### [Work task]
For the data below, report how many lines include the word "Evidence", and write nothing else.

(Entries taken from a collection)
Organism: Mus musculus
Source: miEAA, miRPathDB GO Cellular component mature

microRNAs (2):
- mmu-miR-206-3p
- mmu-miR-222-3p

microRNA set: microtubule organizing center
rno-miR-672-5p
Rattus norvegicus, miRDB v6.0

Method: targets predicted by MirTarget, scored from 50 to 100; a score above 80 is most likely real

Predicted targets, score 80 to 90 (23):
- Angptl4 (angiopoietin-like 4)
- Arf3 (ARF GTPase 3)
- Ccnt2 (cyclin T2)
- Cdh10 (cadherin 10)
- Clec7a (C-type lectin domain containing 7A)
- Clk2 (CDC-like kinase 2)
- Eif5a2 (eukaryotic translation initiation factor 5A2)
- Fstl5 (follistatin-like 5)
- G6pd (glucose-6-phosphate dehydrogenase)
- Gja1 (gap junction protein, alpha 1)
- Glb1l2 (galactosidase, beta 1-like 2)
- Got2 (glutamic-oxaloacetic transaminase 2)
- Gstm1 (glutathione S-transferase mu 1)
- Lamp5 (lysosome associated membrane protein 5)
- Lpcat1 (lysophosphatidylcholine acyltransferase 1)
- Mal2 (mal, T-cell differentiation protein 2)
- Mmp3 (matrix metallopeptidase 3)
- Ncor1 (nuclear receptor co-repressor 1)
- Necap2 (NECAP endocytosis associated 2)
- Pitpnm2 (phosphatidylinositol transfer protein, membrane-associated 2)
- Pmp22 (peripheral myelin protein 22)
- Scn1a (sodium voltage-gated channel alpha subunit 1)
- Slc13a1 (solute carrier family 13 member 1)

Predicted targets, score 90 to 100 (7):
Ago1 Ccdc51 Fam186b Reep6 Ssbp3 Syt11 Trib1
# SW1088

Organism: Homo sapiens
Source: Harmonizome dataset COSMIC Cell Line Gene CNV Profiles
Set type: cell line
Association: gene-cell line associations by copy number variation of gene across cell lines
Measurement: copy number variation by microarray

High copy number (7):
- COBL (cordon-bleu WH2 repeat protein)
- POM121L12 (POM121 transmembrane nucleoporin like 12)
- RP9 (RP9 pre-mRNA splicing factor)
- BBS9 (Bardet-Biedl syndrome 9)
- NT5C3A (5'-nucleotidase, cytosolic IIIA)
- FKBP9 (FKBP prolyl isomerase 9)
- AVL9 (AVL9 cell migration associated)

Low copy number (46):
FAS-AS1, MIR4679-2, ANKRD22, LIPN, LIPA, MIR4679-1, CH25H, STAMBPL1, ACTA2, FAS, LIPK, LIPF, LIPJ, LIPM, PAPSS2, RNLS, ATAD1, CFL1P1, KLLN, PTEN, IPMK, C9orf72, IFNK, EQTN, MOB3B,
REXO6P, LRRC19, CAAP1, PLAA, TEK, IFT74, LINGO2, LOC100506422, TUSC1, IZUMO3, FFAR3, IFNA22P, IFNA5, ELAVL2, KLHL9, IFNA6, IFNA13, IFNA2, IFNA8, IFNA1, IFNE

* * *

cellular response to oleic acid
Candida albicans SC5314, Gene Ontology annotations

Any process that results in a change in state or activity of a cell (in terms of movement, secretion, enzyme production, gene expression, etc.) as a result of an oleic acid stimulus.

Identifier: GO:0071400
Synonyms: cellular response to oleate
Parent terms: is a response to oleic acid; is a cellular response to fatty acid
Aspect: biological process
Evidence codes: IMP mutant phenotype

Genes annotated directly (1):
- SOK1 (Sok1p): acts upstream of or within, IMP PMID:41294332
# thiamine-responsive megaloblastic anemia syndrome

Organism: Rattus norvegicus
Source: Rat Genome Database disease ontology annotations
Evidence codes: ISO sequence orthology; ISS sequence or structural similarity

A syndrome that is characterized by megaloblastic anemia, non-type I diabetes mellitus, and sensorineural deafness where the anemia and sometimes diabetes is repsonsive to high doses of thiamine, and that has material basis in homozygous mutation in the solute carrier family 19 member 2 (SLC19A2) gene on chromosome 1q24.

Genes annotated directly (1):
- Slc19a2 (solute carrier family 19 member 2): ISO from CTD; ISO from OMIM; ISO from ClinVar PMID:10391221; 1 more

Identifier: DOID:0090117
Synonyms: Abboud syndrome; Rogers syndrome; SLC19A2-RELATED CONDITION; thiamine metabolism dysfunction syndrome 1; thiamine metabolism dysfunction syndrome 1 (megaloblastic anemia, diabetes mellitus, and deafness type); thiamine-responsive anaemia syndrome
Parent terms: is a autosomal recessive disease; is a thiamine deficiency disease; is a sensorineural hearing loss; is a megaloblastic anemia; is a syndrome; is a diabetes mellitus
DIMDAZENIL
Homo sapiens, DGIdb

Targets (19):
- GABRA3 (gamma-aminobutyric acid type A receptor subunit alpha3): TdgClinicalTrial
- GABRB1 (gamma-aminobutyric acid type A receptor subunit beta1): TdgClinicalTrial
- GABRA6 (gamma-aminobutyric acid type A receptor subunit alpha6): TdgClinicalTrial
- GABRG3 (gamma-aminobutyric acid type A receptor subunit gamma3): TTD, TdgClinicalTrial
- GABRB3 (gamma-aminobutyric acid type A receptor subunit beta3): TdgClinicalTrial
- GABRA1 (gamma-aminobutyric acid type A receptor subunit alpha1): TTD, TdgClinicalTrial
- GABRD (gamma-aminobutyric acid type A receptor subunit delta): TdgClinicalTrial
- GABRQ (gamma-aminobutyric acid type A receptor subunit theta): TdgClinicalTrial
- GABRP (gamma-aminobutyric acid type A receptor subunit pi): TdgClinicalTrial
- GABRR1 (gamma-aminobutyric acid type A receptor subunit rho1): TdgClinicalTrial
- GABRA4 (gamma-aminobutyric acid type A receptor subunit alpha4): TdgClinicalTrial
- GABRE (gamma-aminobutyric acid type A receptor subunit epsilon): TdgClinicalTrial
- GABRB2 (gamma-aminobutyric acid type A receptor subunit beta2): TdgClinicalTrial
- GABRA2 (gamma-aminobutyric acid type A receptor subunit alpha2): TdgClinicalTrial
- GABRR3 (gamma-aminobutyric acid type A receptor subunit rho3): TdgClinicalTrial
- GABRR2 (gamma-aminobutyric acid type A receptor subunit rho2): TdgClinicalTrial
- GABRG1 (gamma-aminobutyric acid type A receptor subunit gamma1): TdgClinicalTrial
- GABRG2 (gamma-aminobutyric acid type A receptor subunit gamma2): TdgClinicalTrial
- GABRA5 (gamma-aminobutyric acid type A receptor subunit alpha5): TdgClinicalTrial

### [Worked solution]
2